◆ WHAT THE TASK REQUIRES
Below are the entries to work from; restate word for word the portion that opens with the line containing "EMBL GEMs Streptococcus" and closes with the line containing "2. L-serine dehydrogenase, EC 1.1.1.276", keeping both.

◆ DATA PROVIDED

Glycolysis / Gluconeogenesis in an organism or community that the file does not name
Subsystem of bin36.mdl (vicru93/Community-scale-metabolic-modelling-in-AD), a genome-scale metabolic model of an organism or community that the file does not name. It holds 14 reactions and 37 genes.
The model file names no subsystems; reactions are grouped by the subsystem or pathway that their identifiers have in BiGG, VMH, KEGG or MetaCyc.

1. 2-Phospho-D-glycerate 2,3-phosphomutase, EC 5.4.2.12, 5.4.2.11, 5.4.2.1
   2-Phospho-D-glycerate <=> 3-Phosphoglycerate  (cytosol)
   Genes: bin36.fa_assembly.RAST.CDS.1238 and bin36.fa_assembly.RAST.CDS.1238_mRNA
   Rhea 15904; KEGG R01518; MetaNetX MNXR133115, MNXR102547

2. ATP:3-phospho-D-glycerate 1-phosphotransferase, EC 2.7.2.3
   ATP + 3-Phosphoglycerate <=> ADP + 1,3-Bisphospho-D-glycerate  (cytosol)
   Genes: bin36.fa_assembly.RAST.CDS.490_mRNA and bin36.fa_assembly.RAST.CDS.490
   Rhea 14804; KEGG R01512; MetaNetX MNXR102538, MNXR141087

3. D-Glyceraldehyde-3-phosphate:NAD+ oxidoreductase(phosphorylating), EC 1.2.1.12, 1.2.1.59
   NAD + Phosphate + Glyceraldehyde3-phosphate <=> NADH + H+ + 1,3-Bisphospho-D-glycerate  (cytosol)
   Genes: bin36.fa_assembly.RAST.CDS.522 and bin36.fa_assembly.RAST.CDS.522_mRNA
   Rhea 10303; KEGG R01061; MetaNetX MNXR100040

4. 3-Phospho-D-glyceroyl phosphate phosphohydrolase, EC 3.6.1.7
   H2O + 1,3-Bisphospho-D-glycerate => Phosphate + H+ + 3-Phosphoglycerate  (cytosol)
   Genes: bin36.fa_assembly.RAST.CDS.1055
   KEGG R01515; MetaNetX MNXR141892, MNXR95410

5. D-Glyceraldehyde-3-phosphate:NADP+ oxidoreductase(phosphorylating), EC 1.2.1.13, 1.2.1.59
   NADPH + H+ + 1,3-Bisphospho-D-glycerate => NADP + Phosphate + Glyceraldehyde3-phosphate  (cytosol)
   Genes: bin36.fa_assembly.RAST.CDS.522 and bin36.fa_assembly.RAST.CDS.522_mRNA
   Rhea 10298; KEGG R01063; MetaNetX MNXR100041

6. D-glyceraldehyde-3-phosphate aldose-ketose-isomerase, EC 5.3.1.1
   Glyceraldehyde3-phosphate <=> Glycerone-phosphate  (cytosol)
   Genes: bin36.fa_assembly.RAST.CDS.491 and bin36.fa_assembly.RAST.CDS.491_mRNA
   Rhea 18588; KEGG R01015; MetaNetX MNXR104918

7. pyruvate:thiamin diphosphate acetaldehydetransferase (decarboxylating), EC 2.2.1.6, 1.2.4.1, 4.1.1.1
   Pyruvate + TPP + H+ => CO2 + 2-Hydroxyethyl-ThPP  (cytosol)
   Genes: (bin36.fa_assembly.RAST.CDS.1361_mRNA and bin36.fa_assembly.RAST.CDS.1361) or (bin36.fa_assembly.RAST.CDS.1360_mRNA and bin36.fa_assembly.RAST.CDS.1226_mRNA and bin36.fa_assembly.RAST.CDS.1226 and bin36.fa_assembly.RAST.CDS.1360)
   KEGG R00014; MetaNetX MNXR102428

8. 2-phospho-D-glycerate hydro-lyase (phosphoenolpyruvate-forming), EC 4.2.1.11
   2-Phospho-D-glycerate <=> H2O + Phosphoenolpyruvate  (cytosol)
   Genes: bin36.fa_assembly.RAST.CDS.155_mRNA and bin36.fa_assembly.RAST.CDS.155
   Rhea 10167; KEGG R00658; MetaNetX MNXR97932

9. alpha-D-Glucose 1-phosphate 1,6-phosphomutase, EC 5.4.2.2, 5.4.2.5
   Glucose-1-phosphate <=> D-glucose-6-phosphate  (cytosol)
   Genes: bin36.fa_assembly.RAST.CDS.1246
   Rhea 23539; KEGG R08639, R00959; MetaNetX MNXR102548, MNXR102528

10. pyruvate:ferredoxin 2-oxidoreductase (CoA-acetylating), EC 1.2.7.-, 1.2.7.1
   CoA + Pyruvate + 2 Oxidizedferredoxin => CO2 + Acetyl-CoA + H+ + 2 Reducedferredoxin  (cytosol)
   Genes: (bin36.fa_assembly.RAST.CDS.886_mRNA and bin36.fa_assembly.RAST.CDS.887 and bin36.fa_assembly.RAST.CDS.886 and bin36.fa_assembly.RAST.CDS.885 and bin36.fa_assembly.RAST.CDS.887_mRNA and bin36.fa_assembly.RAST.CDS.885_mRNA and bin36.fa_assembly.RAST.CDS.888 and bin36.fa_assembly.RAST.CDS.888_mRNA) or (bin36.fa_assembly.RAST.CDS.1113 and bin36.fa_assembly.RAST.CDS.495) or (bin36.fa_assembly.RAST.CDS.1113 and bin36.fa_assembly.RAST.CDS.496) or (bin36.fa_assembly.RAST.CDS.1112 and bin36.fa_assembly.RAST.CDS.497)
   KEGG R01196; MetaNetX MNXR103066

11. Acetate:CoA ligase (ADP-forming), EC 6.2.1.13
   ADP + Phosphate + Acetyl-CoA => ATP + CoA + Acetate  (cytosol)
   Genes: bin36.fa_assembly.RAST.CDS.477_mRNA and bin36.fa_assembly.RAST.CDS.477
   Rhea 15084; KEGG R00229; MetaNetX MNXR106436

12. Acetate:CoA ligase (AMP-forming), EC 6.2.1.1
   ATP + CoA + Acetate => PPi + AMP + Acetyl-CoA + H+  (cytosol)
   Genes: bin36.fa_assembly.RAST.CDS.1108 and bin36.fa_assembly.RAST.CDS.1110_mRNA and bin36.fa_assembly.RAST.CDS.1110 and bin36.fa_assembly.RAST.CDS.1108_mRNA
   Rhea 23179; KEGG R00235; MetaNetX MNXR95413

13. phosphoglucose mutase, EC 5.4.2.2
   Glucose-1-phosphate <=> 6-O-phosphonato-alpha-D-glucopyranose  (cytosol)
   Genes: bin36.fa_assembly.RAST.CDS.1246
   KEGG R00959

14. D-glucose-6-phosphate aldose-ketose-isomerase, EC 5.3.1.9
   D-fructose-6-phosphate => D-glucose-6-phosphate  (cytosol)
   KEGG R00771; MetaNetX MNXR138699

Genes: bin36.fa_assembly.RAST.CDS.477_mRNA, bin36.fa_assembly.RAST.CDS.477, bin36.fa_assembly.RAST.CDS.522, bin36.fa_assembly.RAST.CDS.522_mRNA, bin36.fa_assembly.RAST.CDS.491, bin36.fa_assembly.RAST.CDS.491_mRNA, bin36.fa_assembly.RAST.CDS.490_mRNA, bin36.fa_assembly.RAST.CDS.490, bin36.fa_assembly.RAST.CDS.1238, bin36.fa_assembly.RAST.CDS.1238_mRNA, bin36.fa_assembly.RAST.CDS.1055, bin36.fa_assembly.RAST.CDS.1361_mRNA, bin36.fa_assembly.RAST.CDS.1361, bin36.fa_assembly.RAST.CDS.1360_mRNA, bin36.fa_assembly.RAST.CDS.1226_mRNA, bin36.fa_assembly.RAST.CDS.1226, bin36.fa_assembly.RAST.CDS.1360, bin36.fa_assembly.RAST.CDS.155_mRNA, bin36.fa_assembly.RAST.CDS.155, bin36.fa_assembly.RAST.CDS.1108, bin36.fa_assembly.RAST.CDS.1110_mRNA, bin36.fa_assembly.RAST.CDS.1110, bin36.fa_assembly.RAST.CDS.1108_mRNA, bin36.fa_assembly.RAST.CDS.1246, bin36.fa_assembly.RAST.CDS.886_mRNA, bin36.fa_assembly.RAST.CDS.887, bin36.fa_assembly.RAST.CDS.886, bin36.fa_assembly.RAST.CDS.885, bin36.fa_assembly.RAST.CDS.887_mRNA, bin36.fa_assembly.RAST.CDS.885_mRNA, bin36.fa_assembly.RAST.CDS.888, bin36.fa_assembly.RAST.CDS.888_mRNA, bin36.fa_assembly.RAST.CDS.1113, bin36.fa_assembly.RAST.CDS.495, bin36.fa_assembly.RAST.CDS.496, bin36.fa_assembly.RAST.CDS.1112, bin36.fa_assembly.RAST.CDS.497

...

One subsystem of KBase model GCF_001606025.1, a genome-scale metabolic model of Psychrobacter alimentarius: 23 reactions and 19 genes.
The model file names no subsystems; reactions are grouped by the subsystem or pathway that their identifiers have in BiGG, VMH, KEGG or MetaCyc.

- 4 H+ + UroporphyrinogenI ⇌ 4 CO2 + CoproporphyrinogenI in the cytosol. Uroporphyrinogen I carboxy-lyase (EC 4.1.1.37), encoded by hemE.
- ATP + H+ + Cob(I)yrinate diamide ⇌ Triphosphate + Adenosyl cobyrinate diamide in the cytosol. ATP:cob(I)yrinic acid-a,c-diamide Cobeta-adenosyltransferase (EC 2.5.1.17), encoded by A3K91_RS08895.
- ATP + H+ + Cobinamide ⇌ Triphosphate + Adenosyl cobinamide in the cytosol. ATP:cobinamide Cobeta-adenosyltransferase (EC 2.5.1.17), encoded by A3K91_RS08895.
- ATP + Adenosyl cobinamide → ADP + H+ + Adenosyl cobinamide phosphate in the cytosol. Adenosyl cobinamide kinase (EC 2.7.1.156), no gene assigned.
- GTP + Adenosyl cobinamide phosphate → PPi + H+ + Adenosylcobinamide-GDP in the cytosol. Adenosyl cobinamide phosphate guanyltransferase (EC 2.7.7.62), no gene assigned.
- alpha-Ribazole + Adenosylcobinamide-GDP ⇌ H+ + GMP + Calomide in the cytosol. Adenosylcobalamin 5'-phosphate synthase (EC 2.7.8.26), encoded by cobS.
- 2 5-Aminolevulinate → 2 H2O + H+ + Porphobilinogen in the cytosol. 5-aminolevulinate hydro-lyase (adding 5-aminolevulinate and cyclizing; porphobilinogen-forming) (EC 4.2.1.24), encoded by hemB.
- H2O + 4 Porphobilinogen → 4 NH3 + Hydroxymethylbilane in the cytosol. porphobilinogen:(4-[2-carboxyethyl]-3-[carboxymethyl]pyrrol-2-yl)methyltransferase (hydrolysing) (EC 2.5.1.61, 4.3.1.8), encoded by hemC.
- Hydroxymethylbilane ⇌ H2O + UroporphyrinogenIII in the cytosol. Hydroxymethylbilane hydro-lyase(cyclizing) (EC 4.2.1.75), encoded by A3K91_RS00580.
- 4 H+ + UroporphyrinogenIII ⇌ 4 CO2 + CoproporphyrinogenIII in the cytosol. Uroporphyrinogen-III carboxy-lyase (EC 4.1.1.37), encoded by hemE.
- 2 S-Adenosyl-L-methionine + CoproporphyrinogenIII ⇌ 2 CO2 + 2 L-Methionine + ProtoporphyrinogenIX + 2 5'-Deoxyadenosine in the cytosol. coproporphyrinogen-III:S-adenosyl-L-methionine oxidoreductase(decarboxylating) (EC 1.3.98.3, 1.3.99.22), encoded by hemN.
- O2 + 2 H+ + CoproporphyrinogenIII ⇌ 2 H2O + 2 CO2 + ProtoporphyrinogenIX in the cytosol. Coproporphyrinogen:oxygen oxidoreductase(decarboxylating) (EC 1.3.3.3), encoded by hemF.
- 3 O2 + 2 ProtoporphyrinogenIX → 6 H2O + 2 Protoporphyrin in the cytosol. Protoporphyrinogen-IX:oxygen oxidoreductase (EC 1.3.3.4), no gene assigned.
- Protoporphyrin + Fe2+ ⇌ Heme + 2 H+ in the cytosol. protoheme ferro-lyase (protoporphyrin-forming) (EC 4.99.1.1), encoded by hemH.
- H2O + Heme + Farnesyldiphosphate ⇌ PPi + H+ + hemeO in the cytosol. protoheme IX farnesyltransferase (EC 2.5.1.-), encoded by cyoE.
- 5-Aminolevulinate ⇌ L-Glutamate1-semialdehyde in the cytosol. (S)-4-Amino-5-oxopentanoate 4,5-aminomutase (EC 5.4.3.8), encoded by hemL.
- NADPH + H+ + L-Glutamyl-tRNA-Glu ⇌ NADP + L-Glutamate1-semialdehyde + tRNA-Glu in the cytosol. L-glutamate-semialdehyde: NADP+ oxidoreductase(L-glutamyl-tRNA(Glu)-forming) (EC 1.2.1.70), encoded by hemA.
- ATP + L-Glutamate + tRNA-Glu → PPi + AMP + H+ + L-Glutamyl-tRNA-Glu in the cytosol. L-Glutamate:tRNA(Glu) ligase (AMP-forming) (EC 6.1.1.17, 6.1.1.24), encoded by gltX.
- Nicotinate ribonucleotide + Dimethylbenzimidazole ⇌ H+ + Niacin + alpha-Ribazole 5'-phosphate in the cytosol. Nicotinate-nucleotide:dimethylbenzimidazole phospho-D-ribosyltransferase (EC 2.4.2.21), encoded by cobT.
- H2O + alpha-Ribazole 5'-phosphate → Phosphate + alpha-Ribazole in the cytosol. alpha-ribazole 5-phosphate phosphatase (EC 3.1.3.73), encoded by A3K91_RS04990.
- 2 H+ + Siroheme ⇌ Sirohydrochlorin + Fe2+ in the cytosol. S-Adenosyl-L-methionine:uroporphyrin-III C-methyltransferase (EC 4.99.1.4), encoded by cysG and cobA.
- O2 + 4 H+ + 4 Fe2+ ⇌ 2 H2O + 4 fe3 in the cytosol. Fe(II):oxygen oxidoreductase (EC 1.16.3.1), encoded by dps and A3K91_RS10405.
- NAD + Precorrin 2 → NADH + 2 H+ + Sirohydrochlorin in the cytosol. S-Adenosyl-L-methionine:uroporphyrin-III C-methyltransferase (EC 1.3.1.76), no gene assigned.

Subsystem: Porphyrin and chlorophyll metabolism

==

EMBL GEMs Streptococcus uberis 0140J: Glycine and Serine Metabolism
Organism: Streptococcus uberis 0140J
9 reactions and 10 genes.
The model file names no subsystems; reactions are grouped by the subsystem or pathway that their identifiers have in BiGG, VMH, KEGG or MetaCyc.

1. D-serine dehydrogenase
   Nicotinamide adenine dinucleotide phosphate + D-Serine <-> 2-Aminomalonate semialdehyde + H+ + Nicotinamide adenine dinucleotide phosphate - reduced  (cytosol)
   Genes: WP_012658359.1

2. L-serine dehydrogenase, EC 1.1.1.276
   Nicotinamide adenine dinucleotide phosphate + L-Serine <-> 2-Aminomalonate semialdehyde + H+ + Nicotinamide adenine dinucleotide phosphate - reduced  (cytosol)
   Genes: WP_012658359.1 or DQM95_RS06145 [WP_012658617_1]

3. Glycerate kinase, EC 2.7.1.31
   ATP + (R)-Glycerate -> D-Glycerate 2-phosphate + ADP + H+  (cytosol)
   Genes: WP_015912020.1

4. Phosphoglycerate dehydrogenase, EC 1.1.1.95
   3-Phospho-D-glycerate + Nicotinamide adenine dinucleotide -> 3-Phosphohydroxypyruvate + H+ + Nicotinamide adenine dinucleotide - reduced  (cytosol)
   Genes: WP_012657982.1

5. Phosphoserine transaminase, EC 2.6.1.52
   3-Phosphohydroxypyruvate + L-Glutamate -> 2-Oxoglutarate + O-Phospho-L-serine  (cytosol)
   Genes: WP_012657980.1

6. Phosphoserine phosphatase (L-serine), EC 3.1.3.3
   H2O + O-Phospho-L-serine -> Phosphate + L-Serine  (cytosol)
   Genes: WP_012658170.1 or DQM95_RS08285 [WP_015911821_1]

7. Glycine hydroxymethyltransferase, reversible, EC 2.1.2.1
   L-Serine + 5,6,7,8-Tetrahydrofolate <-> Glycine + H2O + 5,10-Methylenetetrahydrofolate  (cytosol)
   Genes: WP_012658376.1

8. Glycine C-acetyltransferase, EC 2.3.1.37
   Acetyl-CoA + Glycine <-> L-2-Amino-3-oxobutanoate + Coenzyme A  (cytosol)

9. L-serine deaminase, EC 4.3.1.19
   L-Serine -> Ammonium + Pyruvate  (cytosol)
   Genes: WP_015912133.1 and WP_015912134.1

◆ THE COMPLETED TASK
EMBL GEMs Streptococcus uberis 0140J: Glycine and Serine Metabolism
Organism: Streptococcus uberis 0140J
9 reactions and 10 genes.
The model file names no subsystems; reactions are grouped by the subsystem or pathway that their identifiers have in BiGG, VMH, KEGG or MetaCyc.

1. D-serine dehydrogenase
   Nicotinamide adenine dinucleotide phosphate + D-Serine <-> 2-Aminomalonate semialdehyde + H+ + Nicotinamide adenine dinucleotide phosphate - reduced  (cytosol)
   Genes: WP_012658359.1

2. L-serine dehydrogenase, EC 1.1.1.276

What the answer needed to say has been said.